Human Rights Watch a également identifié un véhicule avec une tourelle de toit montée avec une mitrailleuse lourde. L’organisation de défense des droits de l’homme a également constaté que les cimetières à proximité des camps de migrants se multiplient, tout comme l’infrastructure de sécurité aux frontières.
Des vidéos et des photos de migrants blessés ou morts ont été visionnées par des membres du Groupe indépendant d’experts médico-légaux du Conseil international de réhabilitation pour les victimes de la torture. Ils ont conclu que certaines blessures pouvaient en effet être causées par des engins explosifs tandis que d’autres avaient « des caractéristiques compatibles avec des blessures par balle ».

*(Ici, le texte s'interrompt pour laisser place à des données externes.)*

Organism: Changchengzhania lutea SM1355, genome GCF_006974145.1 (Bacteroidota); 3 of 5 orthologous groups of one pathway present.

- DeoD, Purine-nucleoside phosphorylase (COG0813; EC 2.4.2.1): FAF07_RS14380 (WP_142785762.1, 232 aa)
  (1) a purine D-ribonucleoside + phosphate = a purine nucleobase + alpha-D-ribose 1-phosphate. (2) a purine 2'-deoxy-D-ribonucleoside + phosphate = a purine nucleobase + 2-deoxy-alpha-D-ribose 1-phosphate
- XapA, Purine nucleoside phosphorylase (COG0005; EC 2.4.2.1): FAF07_RS11065 (WP_142785169.1, 270 aa)
  (1) a purine D-ribonucleoside + phosphate = a purine nucleobase + alpha-D-ribose 1-phosphate. (2) a purine 2'-deoxy-D-ribonucleoside + phosphate = a purine nucleobase + 2-deoxy-alpha-D-ribose 1-phosphate
- HptA, Hypoxanthine-guanine phosphoribosyltransferase (COG0634; EC 2.4.2.8): FAF07_RS04225 (WP_142783934.1, 369 aa)
  IMP + diphosphate = hypoxanthine + 5-phospho-alpha-D-ribose 1-diphosphate
Not found in this genome: Apt (COG0503), Hpt1 (COG2236)

Pathway or system: Purine salvage.
Araha.0049s0014, Araha.21582s0001, Araha.9424s0006, Araha.0253s0006, Araha.10709s0003, Araha.8600s0009, Araha.3182s0001, Araha.51008s0001, Araha.18775s0001, Araha.32030s0002, Araha.10656s0016, Araha.35580s0010, Araha.6334s0002, Araha.37986s0002, Araha.3948s0010, Araha.9424s0005, Araha.12291s0002, Araha.40010s0002, Araha.12281s0003, Araha.25486s0002, Araha.2190s0004, Araha.10709s0004, Araha.3144s0001, Araha.4881s0003, Araha.3806s0003,
Araha.10017s0003, Araha.10386s0001, Araha.6538s0008, Araha.1614s0002, Araha.6213s0007, Araha.6915s0005, Araha.23508s0001, Araha.20369s0003, Araha.16614s0003, Araha.70655s0001, Araha.9515s0005, Araha.1782s0002, Araha.6022s0005, Araha.7928s0003, Araha.9743s0007, Araha.7254s0003, Araha.11737s0005, Araha.1421s0012, Araha.8830s0008, Araha.4429s0004, Araha.39200s0002, Araha.61967s0001, Araha.12210s0009, Araha.7400s0001, Araha.0529s0013,
Araha.60507s0004, Araha.33297s0001, Araha.16313s0002, Araha.24506s0007, Araha.6810s0003, Araha.11357s0001, Araha.11864s0001, Araha.2214s0021, Araha.28487s0002, Araha.2866s0016, Araha.11325s0007, Araha.45389s0002, Araha.10517s0001, Araha.31626s0003, Araha.3550s0004, Araha.1819s0001, Araha.56490s0001, Araha.30686s0001, Araha.5997s0001, Araha.20846s0002, Araha.25676s0010, Araha.0602s0031, Araha.71256s0001, Araha.53895s0001, Araha.20405s0006,
Araha.0746s0005, Araha.3403s0035, Araha.42538s0001, Araha.40357s0004, Araha.50900s0001, Araha.11116s0003, Araha.30828s0005, Araha.57849s0001, Araha.1252s0016, Araha.2506s0009, Araha.63261s0001, Araha.27964s0002, Araha.70558s0001, Araha.27339s0001, Araha.1964s0008, Araha.13660s0003, Araha.49666s0002, Araha.2474s0028, Araha.28327s0003, Araha.8477s0001, Araha.1657s0004, Araha.12381s0004, Araha.9110s0003, Araha.19087s0004, Araha.14933s0006,
Araha.10079s0005, Araha.3868s0017, Araha.7784s0001, Araha.1272s0002, Araha.7406s0026, Araha.21866s0004, Araha.1995s0001, Araha.56292s0001, Araha.16619s0002, Araha.34948s0001, Araha.7580s0001, Araha.3206s0003, Araha.2310s0020, Araha.0687s0003, Araha.6205s0001, Araha.17452s0007, Araha.60019s0001, Araha.6282s0002, Araha.10772s0007, Araha.41098s0001, Araha.14376s0008, Araha.16313s0001, Araha.9285s0001, Araha.6699s0013, Araha.6257s0007,
Araha.4882s0001, Araha.14319s0005, Araha.11664s0008, Araha.7517s0009, Araha.18909s0002, Araha.11377s0002, Araha.15345s0002, Araha.5006s0007, Araha.20685s0001, Araha.36627s0003, Araha.8200s0004, Araha.4425s0006, Araha.15719s0009, Araha.3224s0004, Araha.48579s0002, Araha.0689s0010, Araha.4860s0014, Araha.16923s0002, Araha.11756s0415, Araha.59649s0001, Araha.2504s0001, Araha.15535s0001, Araha.24922s0004, Araha.2866s0007, Araha.41952s0001,
Araha.18685s0003, Araha.15626s0005, Araha.2133s0002, Araha.17406s0003, Araha.4965s0004, Araha.12420s0006, Araha.22411s0001, Araha.4599s0002, Araha.51165s0001, Araha.0709s0008, Araha.2363s0008, Araha.7837s0002, Araha.12072s0003, Araha.8074s0002, Araha.8056s0003, Araha.32821s0002, Araha.30300s0003, Araha.20058s0003, Araha.8450s0001, Araha.45788s0001, Araha.3284s0010, Araha.7809s0004, Araha.1138s0006, Araha.62291s0001, Araha.25131s0001,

Jamais rencontré un tel meurtre de migrants à grande échelle auparavant
« C’était une enquête choquante », note Hardman. En tant que chercheuse, elle n’a jamais été confrontée à un meurtre aussi massif et systématique de migrants.
Human Rights Watch documente les meurtres de migrants à la frontière avec le Yémen et l’Arabie saoudite depuis 2014, mais les chiffres semblent maintenant augmenter. La méthode de travail semble également plus structurée. Hardman pense que les tueries continuent, mais Human Rights Watch voulait publier les conclusions maintenant.
Selon Hardman, Human Rights Watch a demandé à l’Arabie saoudite si ces actions faisaient partie de la politique gouvernementale. Si c’est le cas, alors ces meurtres seraient un crime contre l’humanité. « Nous n’avons pas reçu de réponse. »
L’organisation de défense des droits de l’homme appelle les autres pays à tenir l’Arabie saoudite responsable du comportement du garde-frontière et à imposer des sanctions au pays, par exemple en ne se rendant pas aux événements sportifs. À cet égard, l’Arabie saoudite est désormais engagée dans une offensive de charme.
En outre, Human Rights Watch demande une enquête indépendante des Nations Unies pour déterminer si les meurtres constituent des crimes contre l’humanité.
« Les gardes-frontières saoudiens savaient ou auraient dû savoir qu’ils tiraient sur des civils non armés », a souligné Hardman. « Si la justice n’est pas rendue pour des crimes apparemment graves contre des migrants et des demandeurs d’asile éthiopiens, cela ne fera que conduire à davantage de meurtres et d’agressions.